Recently I asked the Lord to show me some things that are in my heart or in my life that I need to allow Him to work on with me. He did that. It hasn’t been very fun and it has been difficult to even know how to react. A lot of the things that were brought up are issues that stem back throughout my childhood and have really effected the way I am today in my relationships with not only Him, but other people as well.
It has to do with feeling loved and desiring to feel loved, coupled with distrust that anyone would or could love me.
I’ve already written about these subjects several times (not all of them are posted) and I will post links to those posts at the bottom of this one if anyone is interested in reading them.I was sitting here listening to a broadcast about the tribulations to come and the way we will be tested when I suddenly realized that once again, I have failed the test God has put before me.
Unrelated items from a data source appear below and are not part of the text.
[beta-Oxidation, peroxisome, VLCFA (module M00861, partly present)]
(1) (6Z,9Z,12Z,15Z,18Z,21Z)-Tetracosahexaenoyl-CoA => (2E,6Z,9Z,12Z,15Z,18Z,21Z)-Tetracosaheptaenoyl-CoA. (6Z,9Z,12Z,15Z,18Z,21Z)-Tetracosahexaenoyl-CoA + Oxygen <=> (2E,6Z,9Z,12Z,15Z,18Z,21Z)-Tetracosaheptaenoyl-CoA + Hydrogen peroxide (R07934, EC 1.3.3.6). Catalysed by acyl-CoA oxidase: 107762894, 107770800, 107771125, 107783887, 107785996, 107793343, 107803334, Acx1B, 107813755, 107827551, 107829481, 107830022.
(2) (2E,6Z,9Z,12Z,15Z,18Z,21Z)-Tetracosaheptaenoyl-CoA => (3R,6Z,9Z,12Z,15Z,18Z,21Z)-3-Hydroxytetracosahexaenoyl-CoA. Reaction R07935. No gene of this genome is placed on this step.
(3) (3R,6Z,9Z,12Z,15Z,18Z,21Z)-3-Hydroxytetracosahexaenoyl-CoA => (6Z,9Z,12Z,15Z,18Z,21Z)-3-Oxotetracosahexaenoyl-CoA. Reaction R07936. No gene of this genome is placed on this step.
(4) (6Z,9Z,12Z,15Z,18Z,21Z)-3-Oxotetracosahexaenoyl-CoA => (4Z,7Z,10Z,13Z,16Z,19Z)-Docosahexaenoyl-CoA. (4Z,7Z,10Z,13Z,16Z,19Z)-Docosahexaenoyl-CoA + Acetyl-CoA <=> CoA + (6Z,9Z,12Z,15Z,18Z,21Z)-3-Oxotetracosahexaenoyl-CoA (R07937, EC 2.3.1.16). Catalysed by acetyl-CoA acyltransferase 1: 107769197, 107770901, 107807744, 107824909.
(5) New starting compound: (6Z,9Z,12Z,15Z,18Z)-Tetracosapentaenoyl-CoA => (2E,6Z,9Z,12Z,15Z,18Z)-Tetracosahexaenoyl-CoA. (6Z,9Z,12Z,15Z,18Z)-Tetracosapentaenoyl-CoA + Oxygen <=> (2E,6Z,9Z,12Z,15Z,18Z)-Tetracosahexaenoyl-CoA + Hydrogen peroxide (R07950, EC 1.3.3.6). Catalysed by acyl-CoA oxidase: 107762894, 107770800, 107771125, 107783887, 107785996, 107793343, 107803334, Acx1B, 107813755, 107827551, 107829481, 107830022.
(6) (2E,6Z,9Z,12Z,15Z,18Z)-Tetracosahexaenoyl-CoA => (3R,6Z,9Z,12Z,15Z,18Z)-3-Hydroxytetracosapentaenoyl-CoA. Reaction R07951. No gene of this genome is placed on this step.
(7) (3R,6Z,9Z,12Z,15Z,18Z)-3-Hydroxytetracosapentaenoyl-CoA => (6Z,9Z,12Z,15Z,18Z)-3-Oxotetracosapentaenoyl-CoA. Reaction R07952. No gene of this genome is placed on this step.
(8) (6Z,9Z,12Z,15Z,18Z)-3-Oxotetracosapentaenoyl-CoA => (4Z,7Z,10Z,13Z,16Z)-Docosapentaenoyl-CoA. (4Z,7Z,10Z,13Z,16Z)-Docosapentaenoyl-CoA + Acetyl-CoA <=> CoA + (6Z,9Z,12Z,15Z,18Z)-3-Oxotetracosapentaenoyl-CoA (R07953, EC 2.3.1.16). Catalysed by acetyl-CoA acyltransferase 1: 107769197, 107770901, 107807744, 107824909.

I then remembered that I had asked for Him to bring some things forward that I might need healing with and couldn’t figure out if it was the process of going through that or if it was being tested. Of course it dawned on me that it’s both.
Not only was He bringing forth things that I needed to work on and allow Him to help me with (such as believing that He loves me and I am deserving of His love) but it was also a test to see how well I would believe in Him. To trust Him. To be honest with you I didn’t do a very good job.
When I talked to Him the other night I felt that He was calling me to go and sit. A part of me was excited in thinking that Him and I would be able to discuss what had been causing me such heartache all week, of course it didn’t seem to be what He wanted to discuss. He showed me something that was gold and shining with warmth. I noticed it had precious jewels in it and it was incredibly beautiful to look at. I kept wanting to describe it as a part of a chalice. It was cylindrical in shape, wider at the base, but had no base (bottom piece), and there didn’t seem to be a top piece that would make the actual cup.
I asked someone to ask Him about this and all was said was that it was His (Christ’s) divinity. When asked what it meant they told me all He said was that it would be revealed.
Afterwards I felt that there was a brief discussion of.. something and then the conversation kind of just ended. It wasn’t exactly the heart-to-heart I was hoping for and didn’t seem to have anything to do with myself. I remember seeing this piece of the “chalice” (still not sure if that’s what it was) and feeling like I was shown that it was a part of us, as believers.
Maybe it had to do with Him being a part of us and His divinity/love in us? I’m not sure. I hope that will be revealed soon enough.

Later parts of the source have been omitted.